10才くらいの頃、夜眠りにつくのがとてもこわかった。
布団にもぐり込み目を瞑ると、決まってひとつの疑問が頭のなかをグルグルとまわる。

「私はどこから来て、どこへ行くのだろう」

母が産んでくれたことは知っている。
父がいないと産まれなかったことも知っている。

でも私が知りたかったのは、そういうことではなかった。

宇宙のどこかから来たことはわかっている、それなら、自分がこの世を離れるときは宇宙に戻るんだろう。

でも宇宙って何?

宇宙はどこから生まれたの?

宇宙のはじまりと終わりとは?

私はどこへ行くの?

もうぐるぐるは止まらない。
そしてなぜか涙がぽろぽろ流れ落ちる。

何なのかよくわからないその気持ちを茫然と眺めぎゅっと抱きしめる。
その気持ちを言葉にする術を10才の私はもっていなかった。

叔母に頂いたあらいぐまのぬいぐるみを傍らに抱き、「私を守ってください」そう耳元に囁いて目をぎゅっと瞑る。

毎晩そんなふうに夜を過ごした。

ひとつだけわかっていたのは、大人に聞いてもきっと納得のいく答えを教えてもらえないということ。

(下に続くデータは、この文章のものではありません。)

Treponema pallidum subsp. pallidum str. Nichols: curated Gene Ontology annotations
Source: UniProt-GOA
Evidence codes: EXP inferred from experiment; IDA direct assay; IPI physical interaction; ISA sequence alignment; ISS sequence or structural similarity

cell outer membrane (cellular component, GO:0009279)
- tp92 (Putative outer membrane protein assembly factor TP_0326): located in, EXP PMID:25825429; located in, EXP PMID:21488980
- TP_0453 (Outer membrane protein TP0453): located in, EXP PMID:16159783

cytoplasm (cellular component, GO:0005737)
- cfpA (Cytoplasmic filament protein A): part of, IDA PMID:8655496
- dnaN (Beta sliding clamp): located in, ISS
- eda (2-dehydro-3-deoxy-phosphogluconate aldolase): located in, ISS
- udp (Uridine phosphorylase): located in, ISS

periplasmic space (cellular component, GO:0042597)
- flaA (Flagellar filament outer layer protein): located in, EXP PMID:25825429
- troA (Zinc-binding protein TroA): located in, ISS
- TP_0034 (Putative metal-binding protein TP_0034): located in, ISS

plasma membrane (cellular component, GO:0005886)
- yajC (Sec translocon accessory complex subunit YajC): located in, ISS
- apbE (FAD:protein FMN transferase): located in, ISS

2-dehydro-3-deoxy-phosphogluconate aldolase activity (molecular function, GO:0008675)
- eda: enables, ISS

3'-5' DNA helicase activity (molecular function, GO:0043138)
- recG (ATP-dependent DNA helicase RecG): enables, ISS

5'-3' DNA helicase activity (molecular function, GO:0043139)
- dnaB (Replicative DNA helicase DnaB): enables, ISS

ATP hydrolysis activity (molecular function, GO:0016887)
- recG: enables, ISS
- soj (Chromosome-partitioning ATPase Soj): enables, ISS
- dnaB: enables, ISS

NAD binding (molecular function, GO:0051287)
- gap (Glyceraldehyde-3-phosphate dehydrogenase): enables, ISS

NAD+ synthase (glutamine-hydrolyzing) activity (molecular function, GO:0003952)
- nadE (Putative glutamine-dependent NAD(+) synthetase): enables, ISS

adenosylhomocysteine nucleosidase activity (molecular function, GO:0008782)
- mtnN (5'-methylthioadenosine/S-adenosylhomocysteine nucleosidase): enables, ISS

flavin transferase activity (molecular function, GO:7770036)
- apbE: enables, ISS

glyceraldehyde-3-phosphate dehydrogenase (NAD+) (phosphorylating) activity (molecular function, GO:0004365)
- gap: enables, ISS

glycine-tRNA ligase activity (molecular function, GO:0004820)
- glyQS (Glycine--tRNA ligase): enables, ISS

methylthioadenosine nucleosidase activity (molecular function, GO:0008930)
- mtnN: enables, ISS

peptidyl-prolyl cis-trans isomerase activity (molecular function, GO:0003755)
- slyD (FKBP-type peptidyl-prolyl cis-trans isomerase SlyD): enables, IDA PMID:16388577

protein binding (molecular function, GO:0005515)
- rlmN (Probable dual-specificity RNA methyltransferase RlmN): enables, IPI with UniProtKB:O83970 PMID:18509523
- TP_0050 (Phosphoribosyltransferase domain-containing protein): enables, IPI with UniProtKB:O83097 PMID:18509523
- TP_0183 (Uncharacterized protein TP_0183): enables, IPI with UniProtKB:O83047 PMID:18509523; enables, IPI with UniProtKB:O83634 PMID:18509523
- dnaX (DNA polymerase III subunit gamma/tau): enables, IPI with UniProtKB:O83097 PMID:18509523; enables, IPI with UniProtKB:O83107 PMID:18509523
- dnaA (Chromosomal replication initiator protein DnaA): enables, IPI with UniProtKB:O83097 PMID:18509523; enables, IPI with UniProtKB:O83213 PMID:18509523
- TP_0004 (Uncharacterized protein TP_0004): enables, IPI with UniProtKB:O08399 PMID:18509523
- nusA (Transcription termination/antitermination protein NusA): enables, IPI with UniProtKB:O83538 PMID:18509523
- dnaB: enables, IPI with UniProtKB:O83047 PMID:18509523; enables, IPI with UniProtKB:O83089 PMID:18509523; enables, IPI with UniProtKB:O83130 PMID:18509523
- TP_0526 (RNA helicase): enables, IPI with UniProtKB:O83862 PMID:18509523
- gyrB (DNA gyrase subunit B): enables, IPI with UniProtKB:O83050 PMID:18509523
- TP_0092 (RNA polymerase sigma-24 factor (RpoE)): enables, IPI with UniProtKB:O83097 PMID:18509523
- sbcD (Nuclease SbcCD subunit D): enables, IPI with UniProtKB:O83213 PMID:18509523

protein dimerization activity (molecular function, GO:0046983)
- glyQS: enables, ISS

pyruvate, phosphate dikinase activity (molecular function, GO:0050242)
- ppdK (Pyruvate, phosphate dikinase): enables, ISS

tRNA dihydrouridine synthase activity (molecular function, GO:0017150)
- dus (Probable tRNA-dihydrouridine synthase): enables, ISS

uridine phosphorylase activity (molecular function, GO:0004850)
- udp: enables, ISS

bacterial-type flagellum-dependent swarming motility (biological process, GO:0071978)
- TP_0726 (Flagellar protein (FlbD)): involved in, ISA PMID:29061663

protein refolding (biological process, GO:0042026)
- slyD: involved in, IDA PMID:16388577
Set: hammertoe
Species: Homo sapiens
Database: Harmonizome dataset HPO Gene-Disease Associations
Description: Hyperextension of the metatarsal-phalangeal joint with hyperflexion of the proximal interphalangeal (PIP) joint. (Human Phenotype Ontology, HP_0001765)
Link: http://compbio.charite.de/hpoweb/showterm?id=HP:0001765
Set type: phenotype
Association: gene-phenotype associations by mapping disease genes to disease phenotypes
Measurement: association by data aggregation

Genes (27):
SACS GARS1 RAB7A DCAF8 MYH8 TRPV4 MFN2 LRSAM1 HSD17B4 PRX GDAP1 AARS1 EGR2 FBN1 GNB4 KIF1B DHCR7 BCOR SPART PMP22 BSCL2 NEFL PLEKHG5 BMPER SBF2
INF2 MPZ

信用していなかったわけではないけれど、こんなこと聞いたら困らせてしまうのではないか、そんな気がして誰にも相談できなかった。

いつの日からか、そんなぐるぐるをあまり深刻に考えなくなった。
けれどあの感覚を忘れてしまったわけではない。
いつもどこかで、同じことを思っている。

でも歳を重ねてゆく中で、宇宙への恐怖心は薄らいでいった。

きっとたくさんの大切なひとたちが、先に宇宙に還って行ったからだと思う。

待っててね、私はもうひとふんばり、地球でがんばっていきます。

地球時間の波に身をまかせて、いつかあの宇宙に還る日まで、今日も丁寧に生きよう、そう思う。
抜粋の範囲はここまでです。